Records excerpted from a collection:
··········

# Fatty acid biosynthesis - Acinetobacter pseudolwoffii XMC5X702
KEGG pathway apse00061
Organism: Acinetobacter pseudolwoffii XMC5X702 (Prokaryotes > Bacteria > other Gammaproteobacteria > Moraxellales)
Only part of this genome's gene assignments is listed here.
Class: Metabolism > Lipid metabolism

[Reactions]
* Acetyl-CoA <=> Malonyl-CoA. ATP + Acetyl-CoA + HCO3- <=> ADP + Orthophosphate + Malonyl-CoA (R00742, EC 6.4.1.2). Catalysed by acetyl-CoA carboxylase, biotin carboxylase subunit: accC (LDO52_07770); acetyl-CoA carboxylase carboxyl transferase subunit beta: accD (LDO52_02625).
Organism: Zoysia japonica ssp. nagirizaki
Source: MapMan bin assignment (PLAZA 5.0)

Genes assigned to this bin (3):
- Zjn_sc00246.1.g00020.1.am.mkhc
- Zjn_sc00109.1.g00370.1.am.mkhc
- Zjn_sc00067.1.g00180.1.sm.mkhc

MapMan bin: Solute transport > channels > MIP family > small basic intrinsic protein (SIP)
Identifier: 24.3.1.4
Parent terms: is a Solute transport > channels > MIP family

··········

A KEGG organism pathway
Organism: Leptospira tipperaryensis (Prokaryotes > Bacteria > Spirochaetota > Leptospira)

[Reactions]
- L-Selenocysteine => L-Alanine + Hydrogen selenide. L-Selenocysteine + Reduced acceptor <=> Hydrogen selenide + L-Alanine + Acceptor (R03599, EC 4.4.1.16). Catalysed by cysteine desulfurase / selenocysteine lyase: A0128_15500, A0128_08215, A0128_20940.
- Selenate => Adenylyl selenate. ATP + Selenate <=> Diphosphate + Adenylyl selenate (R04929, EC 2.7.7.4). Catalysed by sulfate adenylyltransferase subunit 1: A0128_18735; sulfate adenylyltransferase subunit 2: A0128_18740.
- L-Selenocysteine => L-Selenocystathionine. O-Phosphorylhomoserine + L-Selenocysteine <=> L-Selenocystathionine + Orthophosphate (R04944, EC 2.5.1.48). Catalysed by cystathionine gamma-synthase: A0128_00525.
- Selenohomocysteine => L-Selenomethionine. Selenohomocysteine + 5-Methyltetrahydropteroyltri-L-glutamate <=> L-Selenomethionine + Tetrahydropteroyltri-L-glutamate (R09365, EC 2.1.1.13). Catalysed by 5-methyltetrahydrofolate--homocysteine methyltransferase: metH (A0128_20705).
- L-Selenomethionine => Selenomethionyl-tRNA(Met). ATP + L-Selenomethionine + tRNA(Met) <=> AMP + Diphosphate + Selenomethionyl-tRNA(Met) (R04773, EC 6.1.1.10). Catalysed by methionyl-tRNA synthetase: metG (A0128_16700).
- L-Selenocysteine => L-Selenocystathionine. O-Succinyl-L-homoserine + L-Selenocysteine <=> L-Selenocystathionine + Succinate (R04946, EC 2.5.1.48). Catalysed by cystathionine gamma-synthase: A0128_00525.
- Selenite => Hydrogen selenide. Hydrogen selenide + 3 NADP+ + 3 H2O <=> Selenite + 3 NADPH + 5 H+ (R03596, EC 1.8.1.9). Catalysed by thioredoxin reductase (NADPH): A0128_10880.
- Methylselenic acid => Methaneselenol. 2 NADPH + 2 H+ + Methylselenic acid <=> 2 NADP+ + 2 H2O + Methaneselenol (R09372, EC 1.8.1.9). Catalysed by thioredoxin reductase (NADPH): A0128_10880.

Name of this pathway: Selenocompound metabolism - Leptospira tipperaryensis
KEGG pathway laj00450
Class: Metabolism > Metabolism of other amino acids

··········

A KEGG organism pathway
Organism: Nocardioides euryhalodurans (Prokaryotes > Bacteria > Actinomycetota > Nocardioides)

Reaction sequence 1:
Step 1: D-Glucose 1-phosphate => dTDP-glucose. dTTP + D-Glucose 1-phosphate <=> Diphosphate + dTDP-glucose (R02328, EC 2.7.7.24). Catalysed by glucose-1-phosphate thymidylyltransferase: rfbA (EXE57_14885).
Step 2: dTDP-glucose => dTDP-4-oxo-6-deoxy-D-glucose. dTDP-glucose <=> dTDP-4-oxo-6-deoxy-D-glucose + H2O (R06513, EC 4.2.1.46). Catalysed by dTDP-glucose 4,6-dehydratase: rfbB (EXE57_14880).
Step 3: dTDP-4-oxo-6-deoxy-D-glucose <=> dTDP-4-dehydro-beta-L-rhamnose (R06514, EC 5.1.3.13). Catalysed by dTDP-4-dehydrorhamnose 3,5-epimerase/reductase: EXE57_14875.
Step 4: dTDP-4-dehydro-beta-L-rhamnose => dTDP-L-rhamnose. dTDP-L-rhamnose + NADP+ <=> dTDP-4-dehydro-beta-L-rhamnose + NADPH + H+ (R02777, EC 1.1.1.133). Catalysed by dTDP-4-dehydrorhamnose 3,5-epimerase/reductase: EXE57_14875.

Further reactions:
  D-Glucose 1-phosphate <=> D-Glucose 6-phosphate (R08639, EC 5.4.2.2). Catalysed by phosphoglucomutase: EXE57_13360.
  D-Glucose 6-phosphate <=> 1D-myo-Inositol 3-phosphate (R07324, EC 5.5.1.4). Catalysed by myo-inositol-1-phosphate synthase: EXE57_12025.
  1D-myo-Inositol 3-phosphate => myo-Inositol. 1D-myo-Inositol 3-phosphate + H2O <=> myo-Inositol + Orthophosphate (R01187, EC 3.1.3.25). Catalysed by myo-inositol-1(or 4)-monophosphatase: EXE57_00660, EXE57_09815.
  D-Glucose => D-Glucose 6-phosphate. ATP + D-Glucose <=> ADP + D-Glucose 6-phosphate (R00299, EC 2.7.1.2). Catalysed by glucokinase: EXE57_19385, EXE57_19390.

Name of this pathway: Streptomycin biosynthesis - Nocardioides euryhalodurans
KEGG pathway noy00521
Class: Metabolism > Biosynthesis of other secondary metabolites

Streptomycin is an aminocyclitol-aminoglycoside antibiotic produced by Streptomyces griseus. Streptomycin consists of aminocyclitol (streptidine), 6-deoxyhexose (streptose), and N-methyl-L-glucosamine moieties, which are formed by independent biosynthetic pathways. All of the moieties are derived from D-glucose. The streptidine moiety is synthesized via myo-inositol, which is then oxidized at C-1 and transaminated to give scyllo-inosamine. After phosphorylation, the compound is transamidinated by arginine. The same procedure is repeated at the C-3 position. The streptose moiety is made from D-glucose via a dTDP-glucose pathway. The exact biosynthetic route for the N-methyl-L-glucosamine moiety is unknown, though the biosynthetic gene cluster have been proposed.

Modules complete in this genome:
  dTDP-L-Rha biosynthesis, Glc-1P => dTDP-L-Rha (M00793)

··········

• [Activity] Find each line in the records holding the string "NADPH" and show it.

• [Result]
- Selenite => Hydrogen selenide. Hydrogen selenide + 3 NADP+ + 3 H2O <=> Selenite + 3 NADPH + 5 H+ (R03596, EC 1.8.1.9). Catalysed by thioredoxin reductase (NADPH): A0128_10880.
- Methylselenic acid => Methaneselenol. 2 NADPH + 2 H+ + Methylselenic acid <=> 2 NADP+ + 2 H2O + Methaneselenol (R09372, EC 1.8.1.9). Catalysed by thioredoxin reductase (NADPH): A0128_10880.
Step 4: dTDP-4-dehydro-beta-L-rhamnose => dTDP-L-rhamnose. dTDP-L-rhamnose + NADP+ <=> dTDP-4-dehydro-beta-L-rhamnose + NADPH + H+ (R02777, EC 1.1.1.133). Catalysed by dTDP-4-dehydrorhamnose 3,5-epimerase/reductase: EXE57_14875.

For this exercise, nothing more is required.